Description of the task: Exactly the lines from the first line of the listing through the line containing "Genes expressed here" should appear in the output, unchanged.
══ Records provided ══
Structure: glomerular capillary endothelium
Species: Mus musculus
Database: Alliance of Genome Resources curated wild-type expression
Identifier: EMAPA:36883
Parent terms: part of glomerular capillary system
Aspect: anatomical structure

Genes expressed here (4):
- Cd34 (CD34 antigen): (TS27, immunohistochemistry) PMID:10446940
- Pecam1 (platelet/endothelial cell adhesion molecule 1): (TS26, immunohistochemistry) PMID:28148530; (TS27, immunohistochemistry) PMID:28148530
- Usp40 (ubiquitin specific peptidase 40): (TS26, immunohistochemistry) PMID:28148530; (TS27, immunohistochemistry) PMID:28148530
- Vwf (Von Willebrand factor): (TS28, immunohistochemistry) PMID:7526952
MIR107, CEP350, SMYD2, EPC2, SYNPO2L, IKZF4, SLIRP, HSD17B10, PRPF39, EXOC6B, GK, SEC22C, SYNM, NXF1, SNX3, CD1D, TMX4, MRPL38, NUP98, TMEM41B, GLRX5, SNX27, LYZL6, SYNDIG1, FKBP14,
FEN1, AGK, JCHAIN, KCNE1, MTUS1, PEBP4, WDR55, USP2, TRIM39, ZMPSTE24, STUB1, HLF, PPARGC1A, RBMS2, RFC3, RIOK3, DHX37, YPEL1, DPCD, MIR320, PLPBP, COL4A5, LHB-2, ATP5PO, NCSTN,
SRSF2, AKTIP, TP23, KCNC2, RFX1, SYPL1, NCBP3, DCAF17, CLTC, CYFIP2, PARG, POLR2B, LRRC41, NSD2, CRYBB3, KDM2A, WRN, CWF19L1, RPLP1, UBALD2, OTOS, LRRC20, TAF1, ZNF518B, RFLNA,
FYRD1, VTI1A, NCOA5, BSDC1, PLXNA1, CXCL16, KATNA1, ITPR3, FBXW4, EIF4E3, SLC38A12, NCAM1, FZD5, UBXN2B, WDR13, ACE, SERPINE2, C1QTNF7, USO1, LIN54, K7GNK3_PIG, CP, MYO10, COPS8, LEPROT,
ANGEL1, MTREX, LRTM2, INO80D, KRT8, ADAMTSL3, PYGL, LUZP1, FBXO28, COQ10B, GNB2, SET, TFAM, LDB1, NCOA2, ELF1, TSPYL1, IPO11, TMCO1, UBE2Q1, TRAK1, KLHDC7B, CZIB, NMD3, CFI,
CNOT8, F1RW79_PIG, UBXN4, MYO1E, ERAL1, MLLT10, DAB1, HS6ST2, FCF1, MTMR9, PLXNA4, HEXA, POLD3, HAND2, CDH22, ADGRA3, THBD, CH25H, ABTB3, POM121C, MIEN1, RBM47, MED12, USP12, PABPC1L,
FYTTD1, SSH1, FAM102A, ATOSA, ALKBH6, AP1B1, PPP1R3C, RIC1, PRKAA1, PTGFR, KITLG, PTPN1, CRKL, VTA1, BAIAP2L2, ITPR2, MRPL49, CYRIA, BOC, LIMCH1, PABPN1L, CTSV, RHOU, PHF8, DDX1,
RNF146, NSFL1C, PEBP1, ASB6, P4HA2, TWSG1, IGF2R, INPP4A, LRIG3, KDM4A, CRAMP1, RAPGEF2, SNF8, EPB41L1, PITPNB, NBN, P3H2, RAPGEF1, MIR195, ACVR1B, TFB1M, DZIP1, DGKA, GPC1, KIF1B,
COL11A2, PTGES, LHFPL4, ANKRD60, ABCA5, DENND10, TTC31, CALCOCO1, ANK3, SUPT4H1, SLC61A1, WWP2, CARM1, FNBP1, SESTD1, ACSL3, TMEM65, MIF, CRHR1, SNRPA, RNF181, MAP3K2, FBXO17, HYCC1, MBNL3,
ARHGAP29, MIR874, PHEX, EIF3J, MIR326, TRIM23, ANKRD52, TOR3A, RAMP2, ENTPD6, PRPF40A, SLC25A43, PPP6R3, CPEB4, CPLX1, FAM3C, NAALADL2, NPL, UFD1, ITGA9, TPPP, MIEF1, POGZ, RGS1, SDC2,
NAGK, NAA15, CMTM6, LZTFL1, EHHADH, GTPBP2, LOC100512210, AGA, C1orf131, CDK10, TOX4, ATP5MC3, RNF19A, GM2A, UBP1, MINK1, RBM10, PSMB3, UROD, TOP1, MGMT, AGO1, MALT1, STK38, PPP4R3B,
HYCC2, RWDD4, ABR, HBS1L, HDAC5, N4BP1, MIMS2, CPEB3, UGDH, OXSR1, PSMD1, CD44, RNF5, CPEB2, CDK18, MRPS2, FAR1, UROS, SDK1, COMMD4, DXO, FUT8, PCM1, SACK1A, HNF1A,
BACH2, SPNS2, NBR1, PRELID3B, IQCE, HOXA2, BBLN, SENP3, COX4I1, LOC102159861, BTRC, MAP7D1, IPO5, BCAP31, ADAMTSL1, ATL2, ZBTB41, ALOX5, SPATS2L, LRRK2, ZDHHC16, MMP14, AMIGO1, TMX3, VMA12,
MYLIP, VHL, TATDN2, MTMR1, VBP1, ARF5, ZCCHC7, TAL1, ZSCAN29, GUCA2B, CRTAC1, SIAE, MXD4, WDR47, ANXA1, OR51E2, PSME4, TLR5, ATF2, A0A5G2R0J5_PIG, SEC24C, HERC1, ATP2B4, STAT5A, WFDC2,
ZZEF1, COQ2, SPRY2, ZDHHC14, MRPL53, RXRB, KCNN3, ELMO2, EIF3D, CEP295, PRXL2C, ISLR, SEMA4D, PFAS, RAB14, ARHGAP17, SORBS3, HRH4, PCF11, SEC23B, DUOX2, MAL2, MESD, SLC25A27, GZMB,
ATP13A4, TNFSF12, SEMA6D, VWA5B2, TBX3, LDAH, PFKL, ADGRF5, ANKRD13A, ZGPAT, MPZ, NELFCD, ATN1, NFKB1, MAFF, PPP4R3A, USPL1, IFT46, TNPO1, SLC2A4, TMED8, CCDC97, CYBB, RNF149, ARPC5,
CREB5, PTPRE, VPS13D, AOPEP, ZNF142, OPTN, SDC4, EBF3, SOX13, MON1A, SLC2A10, NUDT21, PGM1, MADD, LOC100513517, ZBTB7A, FGR, OAS1, ODR4, RPL13A, MAPKBP1, PCSK6, SPRED1, ssc-miR-455-3p, PFKFB3,
TBC1D9, TEAD4, RMND5A, TMEM248, PAK1, GTF2I, RANGAP1, POLR2C, ADGRL1, RPP30, TNS3, LOC100157955, PPM1B, NOVA2, PLEKHA5, PGM2L1, NAXE, NUCB1, EDEM3, AHNAK2, SLITRK5, GSTM3, CD63, LMAN1, TCP1,
FGD3, TMEM245, ALDH9A1, LOX, NKRF, SBNO1, CPSF3, SND1, FAM76A, SLC30A1, OSR1, POFUT4, NTN5, SSBP1, RTN4R, PAXBP1, CD93, LSM6, LIMK2, PYGO1, CREBRF, SRSF10, ALDH3A2, XKR6, SMAP1,
MRPS21, CRLF1, PTGFRN, IFT172, SAV1, EFCAB14, PDPN, ISG15, KLF3, YIPF2, PLEKHA6, DICER1, PFN1, LCN12, TMEFF2, MINDY1, XRN1, UBXN7, TRANK1, UGP2, RABAC1, PDCD11, CHST15, PUM2, ERG,
TMEM165, BOK, GATA3, PIGO, RADIL, NFYB, NR1I2, GLI1, GHR, SYT12, PHC3, CAB39, SYT1, THOC1, CNOT3, REXO5, RNASE1, B4GALNT1, SLC35A5, TRMT112, PAN3, SFRP5, NUTF2, PPHLN1, KCTD5,
TMEM98, BECN1, ACSL4, SNX30, NRBP1, CLMN, CABCOCO1, SMG7, SEPTIN2, DCUN1D3, DHX15, LOC100523079, SNAI2, OMD, KHDC4, CD79A, BAG2, GMFB, ARMC1, ANTKMT, DMPK, TGFB2, TRPC4AP, CLDN4, TIAL1,
ADAR, DACH1, DPM1, MTMR3, DNAJC1, SLC2A12, A0A287BDP1_PIG, NUAK1, SPON1, PELO, NPPC, LPGAT1, SIPA1L1, ARMCX3, SLC24A3, TMEM131, LYST, PISD, ZNF292, LOC100624086, TMX1, ASPNAT, IARS2, MLXIP, FCGR2B,
LOC100518170, MAGEB18, PRUNE1, KCP, PEPD, RNF170, HAMP, KDM5B, ANKIB1, TSN, RALA, ZMYM2, TEX264, DENND5A, ARHGEF12, CTTNBP2, CD84, PDIA6, FITM2, LOC110257935, TNFRSF18, BTBD1, BICDL1, AGL, POLR2A,
PTPRC, EFHD1, UPTI, EYA3, SPRED2, PEDS1, LOC100523244, SYNGAP1, NBL1, MAP4K4, TMEM131L, PTTG1IP, GSK3A, THBS2, YIPF1, PRR14L, RUFY2, B3GALNT2, SOX17, TSPYL2, TRMT10A, SPAST, CTSA, THAP11, TSPAN14,
CCHCR1, PPARG, HMOX1, TCAF1, ARID1A, RETREG1, RBBP5, SYNE4, TMEM68, RNF103, CCL24, ELF2, ELOB, CLPX, UBA6, STXBP6, PIP5KL1, SYNCRIP, NGFR, EGFR, GALNT10, SUFU, BPNT1, ERC1, GAK,
TASOR, KCTD2, CLCC1, GPAA1, AK4, LRRK1, CNRIP1, LRPAP1, PRAP1, CALHM2, SMAD2, SLC10A7, ANK2, GTF2IRD1, DPP6, POLR3K, SLC9A9, PA2G4, SNTB1, LOC100622780, EDF1, MEGF6, METTL25, CDKN2C, EBF2,
MED6, EPB41L2, MEA1, BCLAF3, TRAPPC8, STT3B, SOS1, SIKE1, SMC3, RBL1, CLDN3, TMEM127, LIPA, COG4, VCAM1, ZBTB39, NPEPL1, QSOX1, ATP5F1E, RPL39, DENND4A, PCDH17, ZNF398, SERTAD3, STX5,
ATP6V0A2, SLC35E3, RAD18, RBM8A, NABP1, HIF1AN, NRARP, UMPS, TAFA3, ANKRD10, PLBD2, XPO7, AKR1B1, ALKBH5, GNAZ, GDAP1L1, PLOD1, PAFAH1B2, ANXA4, HES7, NR1H2, MOSPD2, CSTF3, NAB2, ALCAM,
GNG2, AARS1, LUC7L3, MRPL47, PLA2G7, CELSR1, CCNH, HSPA13, SLC5A9, SLC41A3, LCP1, SLC30A7, GRSF1, ASPN, MRPL14, NXPE3, TRRAP, MME, C1orf198, ZKSCAN1, ANO10, ANKFY1, GALNS, RNF26, KDM6A,
TTYH3, SLC25A17, AP2A1, BRD4, ANKRD44, CSGALNACT2, CLEC2D, ATG2B, TRIM27, MAPK8, ATXN7, BMP7, UHRF2, TVP23C, ZMAT2, ZNF346, LTA, LMO4-2, GATAD1, ARK2C, UBALD1, UBE2Z, IGF2BP2, GSPT1, HADH,
TRUB1, HEBP2, EGLN1, ANOS1-2, CDC42EP4, CDH11, ZBTB6, DCTN5, GRAMD1A, NLRC5, DYNLT3, SMIM15, EPCAM, RPL7, SUSD6, VPS4B, UHMK1, GLIS2, SUPT7L, SDE2, SLC33A2, KMT2C, EP300, ACTR1B, ETS2,
SLC9A8, OSCAR, EIF4E, PLAAT3, RHOT1, SLC30A5, EZH1, METTL24, FKBP7, NIPSNAP3A, SMAD3, UBTD2, APH1B, DNMBP, VEGFA, SEPTIN9, EHD1, GART, TAPBPL, MRRF, SMO, FBXW11, DDX10, PLEKHF1, HYOU1,
FAP, MIR324, DNAJC8, MRPS22, PLEKHO1, LOC100625810, KLHL32, NFS1, ACIN1, HERC4, ALMS1, RBM15, AREL1, HPS3, SQLE, IARS1, MIR23B, SNRPD2, TNFRSF11A, SNAP23, YBX1, PLCE1, INPP5B, SGPP1, KCNK17,
CYB561, PLEKHB2, PDE1A, CNOT7, ECPAS, MIER3, PLEKHA1, EHBP1, SLC22A17, TMED4, ATP9B, EIF2B5, PPAT, GJA5, DLGAP4, LOC100524144, MED9, DLAT, TADA2A, NUP85, PNPLA2, NAPG, PCNX1, SPG7, BABAM2,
═══
Solution:
Structure: glomerular capillary endothelium
Species: Mus musculus
Database: Alliance of Genome Resources curated wild-type expression
Identifier: EMAPA:36883
Parent terms: part of glomerular capillary system
Aspect: anatomical structure

Genes expressed here (4):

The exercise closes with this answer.